Credential redaction in tool outputs. Tool outputs flow back into the model context. A bundled PostToolUse hook scans tool_result.content for credential-shaped patterns and replaces them with [REDACTED:<kind>]:

PatternReplaced with
sk-ant-api03-…[REDACTED:anthropic-key]
AKIA[0-9A-Z]{16}[REDACTED:aws-access-key]
ghp_[A-Za-z0-9]{36}[REDACTED:github-token]
JWT (eyJ…\.…\.…)[REDACTED:jwt]
Bearer [A-Za-z0-9_\-\.]+ in HTTP headersBearer [REDACTED]

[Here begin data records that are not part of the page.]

Cardiolipin Biosynthesis CL(22:6(4Z,7Z,10Z,13Z,16Z,19Z)/18:4(6Z,9Z,12Z,15Z)/16:1(9Z)/20:2(11Z,14Z)) (SMP0327577)

Organism: Mus musculus
Category: Metabolite Pathway / Metabolic

Description:
Cardiolipin (CL) is an important component of the inner mitochondrial membrane where it constitutes about 20% of the total lipid composition. It is essential for the optimal function of numerous enzymes that are involved in mitochondrial energy metabolism (Wikipedia). Cardiolipin biosynthesis occurs mainly in the mitochondria, but there also exists an alternative synthesis route for CDP-diacylglycerol that takes place in the endoplasmic reticulum. This second route may supplement this pathway. All membrane-localized enzymes are coloured dark green in the image. First, dihydroxyacetone phosphate (or glycerone phosphate) from glycolysis is used by the cytosolic enzyme glycerol-3-phosphate dehydrogenase [NAD(+)] to synthesize sn-glycerol 3-phosphate. Second, the mitochondrial outer membrane enzyme glycerol-3-phosphate acyltransferase esterifies an acyl-group to the sn-1 position of sn-glycerol 3-phosphate to form 1-acyl-sn-glycerol 3-phosphate (lysophosphatidic acid or LPA). Third, the enzyme 1-acyl-sn-glycerol-3-phosphate acyltransferase converts LPA into phosphatidic acid (PA or 1,2-diacyl-sn-glycerol 3-phosphate) by esterifying an acyl-group to the sn-2 position of the glycerol backbone. PA is then transferred to the inner mitochondrial membrane to continue cardiolipin synthesis. Fourth, magnesium-dependent phosphatidate cytidylyltransferase catalyzes the conversion of PA into CDP-diacylglycerol. Fifth, CDP-diacylglycerol--glycerol-3-phosphate 3-phosphatidyltransferase synthesizes phosphatidylglycerophosphate (PGP). Sixth, phosphatidylglycerophosphatase and protein-tyrosine phosphatase dephosphorylates PGP to form phosphatidylglycerol (PG). Last, cardiolipin synthase catalyzes the synthesis of cardiolipin by transferring a phosphatidyl group from a second CDP-diacylglycerol to PG. It requires a divalent metal cation cofactor.

References:
PMID 3027100, PMID 3755721, PMID 3015943, PMID 1721057, PMID 16682971, PMID 16141072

Default on. Opt-out via claude.disable_default_hooks: true with a loud warning at load that names the agent. Operators with a legitimate need for credential-shaped strings in context can also override per-tool via the existing user-hook surface from spec 028.

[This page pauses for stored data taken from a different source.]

Tetrahydrofolate biosynthesis, GTP => THF (module M00126, complete in this genome)
1) GTP => Formamidopyrimidine nucleoside triphosphate. GTP + H2O <=> Formamidopyrimidine nucleoside triphosphate (R00428, EC 3.5.4.16). Catalysed by GTP cyclohydrolase IA: folE (LVD17_26050).
2) Formamidopyrimidine nucleoside triphosphate => 2,5-Diaminopyrimidine nucleoside triphosphate. Formamidopyrimidine nucleoside triphosphate + H2O <=> 2,5-Diaminopyrimidine nucleoside triphosphate + Formate (R05046, EC 3.5.4.16). Catalysed by GTP cyclohydrolase IA: folE.
3) 2,5-Diaminopyrimidine nucleoside triphosphate <=> 2,5-Diamino-6-(5'-triphosphoryl-3',4'-trihydroxy-2'-oxopentyl)-amino-4-oxopyrimidine (R05048, EC 3.5.4.16). Catalysed by GTP cyclohydrolase IA: folE.
4) 2,5-Diamino-6-(5'-triphosphoryl-3',4'-trihydroxy-2'-oxopentyl)-amino-4-oxopyrimidine => 7,8-Dihydroneopterin 3'-triphosphate. 7,8-Dihydroneopterin 3'-triphosphate + H2O <=> 2,5-Diamino-6-(5'-triphosphoryl-3',4'-trihydroxy-2'-oxopentyl)-amino-4-oxopyrimidine (R04639, EC 3.5.4.16). Catalysed by GTP cyclohydrolase IA: folE.
5) 7,8-Dihydroneopterin 3'-triphosphate => Dihydroneopterin phosphate. Reaction R04638. No gene of this genome is placed on this step.
6) Dihydroneopterin phosphate => 7,8-Dihydroneopterin. Reaction R04621. No gene of this genome is placed on this step.
  Alternative to steps 5-6: 7,8-Dihydroneopterin 3'-triphosphate => 7,8-Dihydroneopterin. 7,8-Dihydroneopterin 3'-triphosphate + 3 H2O <=> 7,8-Dihydroneopterin + 3 Orthophosphate (R04620, EC 3.1.3.1). Catalysed by alkaline phosphatase D: LVD17_10275, LVD17_13070.
7) 7,8-Dihydroneopterin => 6-(Hydroxymethyl)-7,8-dihydropterin. 7,8-Dihydroneopterin <=> Glycolaldehyde + 6-(Hydroxymethyl)-7,8-dihydropterin (R03504, EC 4.1.2.25). Catalysed by 7,8-dihydroneopterin aldolase/epimerase/oxygenase: folB (LVD17_13685).
8) 6-(Hydroxymethyl)-7,8-dihydropterin => 6-Hydroxymethyl-7,8-dihydropterin diphosphate. ATP + 6-(Hydroxymethyl)-7,8-dihydropterin <=> AMP + 6-Hydroxymethyl-7,8-dihydropterin diphosphate (R03503, EC 2.7.6.3). Catalysed by 2-amino-4-hydroxy-6-hydroxymethyldihydropteridine diphosphokinase: folK (LVD17_16660).
9) From the product of step 7: 6-(Hydroxymethyl)-7,8-dihydropterin => Dihydropteroate. 6-(Hydroxymethyl)-7,8-dihydropterin + 4-Aminobenzoate <=> Dihydropteroate + H2O (R03066, EC 2.5.1.15). Catalysed by dihydropteroate synthase: folP (LVD17_05665).
10) From the product of step 8: 6-Hydroxymethyl-7,8-dihydropterin diphosphate => Dihydropteroate. 6-Hydroxymethyl-7,8-dihydropterin diphosphate + 4-Aminobenzoate <=> Diphosphate + Dihydropteroate (R03067, EC 2.5.1.15). Catalysed by dihydropteroate synthase: folP.
11) Dihydropteroate => Dihydrofolate. ATP + Dihydropteroate + L-Glutamate <=> ADP + Orthophosphate + Dihydrofolate (R02237, EC 6.3.2.12, 6.3.2.17). Catalysed by dihydrofolate synthase / folylpolyglutamate synthase: LVD17_24855.
12) Dihydrofolate <=> Tetrahydrofolate. Tetrahydrofolate + NAD+ <=> Dihydrofolate + NADH + H+ (R00936, EC 1.5.1.3). Catalysed by dihydrofolate reductase: LVD17_16105. Alternatively: Tetrahydrofolate + NADP+ <=> Dihydrofolate + NADPH + H+ (R00939, EC 1.5.1.3). Catalysed by dihydrofolate reductase: LVD17_16105.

OTel attribute redaction, independent of hooks. The hook above only protects the model context. OTel traces with capture_content: true capture tool outputs separately, before any hook fires. A RedactingSpanProcessor scrubs tool.input.*, tool.output.*, and gen_ai.* span attributes using the same patterns. Critically, this is not gated on disable_default_hooks — an operator can’t accidentally disable trace redaction by disabling hooks.

Default-on subprocess env scrubbing. Easy to miss, but it matters. The Claude SDK ships two CLI-level flags:

  • CLAUDE_CODE_SUBPROCESS_ENV_SCRUB=1 — the SDK subprocess strips most env vars before spawning its child processes (Bash tool, stdio MCP servers).
  • CLAUDE_CODE_MCP_ALLOWLIST_ENV=1 — stdio MCP subprocesses only receive their declared env block from agent.yaml.

Both default-on in HoloDeck now, set as ClaudeAgentOptions.env. Bash tool subprocesses no longer inherit Anthropic/cloud creds. Stdio MCP servers see only the env vars their tool config explicitly declares. Opt-out via claude.disable_subprocess_env_scrub: true.

Two caveats:

  1. The SDK subprocess itself still inherits the full parent (HoloDeck-serve) env. There’s no SDK lever for that. The structural fix is the credential boundary, covered next.
  2. The original spec called for a Bash AST deny list as another default hook. I dropped it before shipping. The SDK already parses Bash into an AST and matches it against allowed_tools permission rules, and the auto-disallow rule above means Bash isn’t even available unless the operator declares it. A regex-based deny list on top would have been redundant — and would have produced false positives I’d then have had to apologize for.

What this doesn’t fix: an attacker who base64-encodes their payload defeats both the redaction (no pattern match) and the Bash defenses (the AST sees an opaque blob). That’s what the credential boundary is for.


The credential boundary

The first three sections close the common failure modes for single-tenant deployments. They don’t move credentials out of the agent’s environment. Anthropic’s secure-deployment guide describes the “proxy pattern” for when you need that. The situations where it applies:

  • The agent processes content from multiple tenants in the same container.
  • The agent reads untrusted documents whose contents could include prompt-injection payloads designed to exfiltrate credentials.
  • Compliance requires that credentials never appear in the agent’s process environment.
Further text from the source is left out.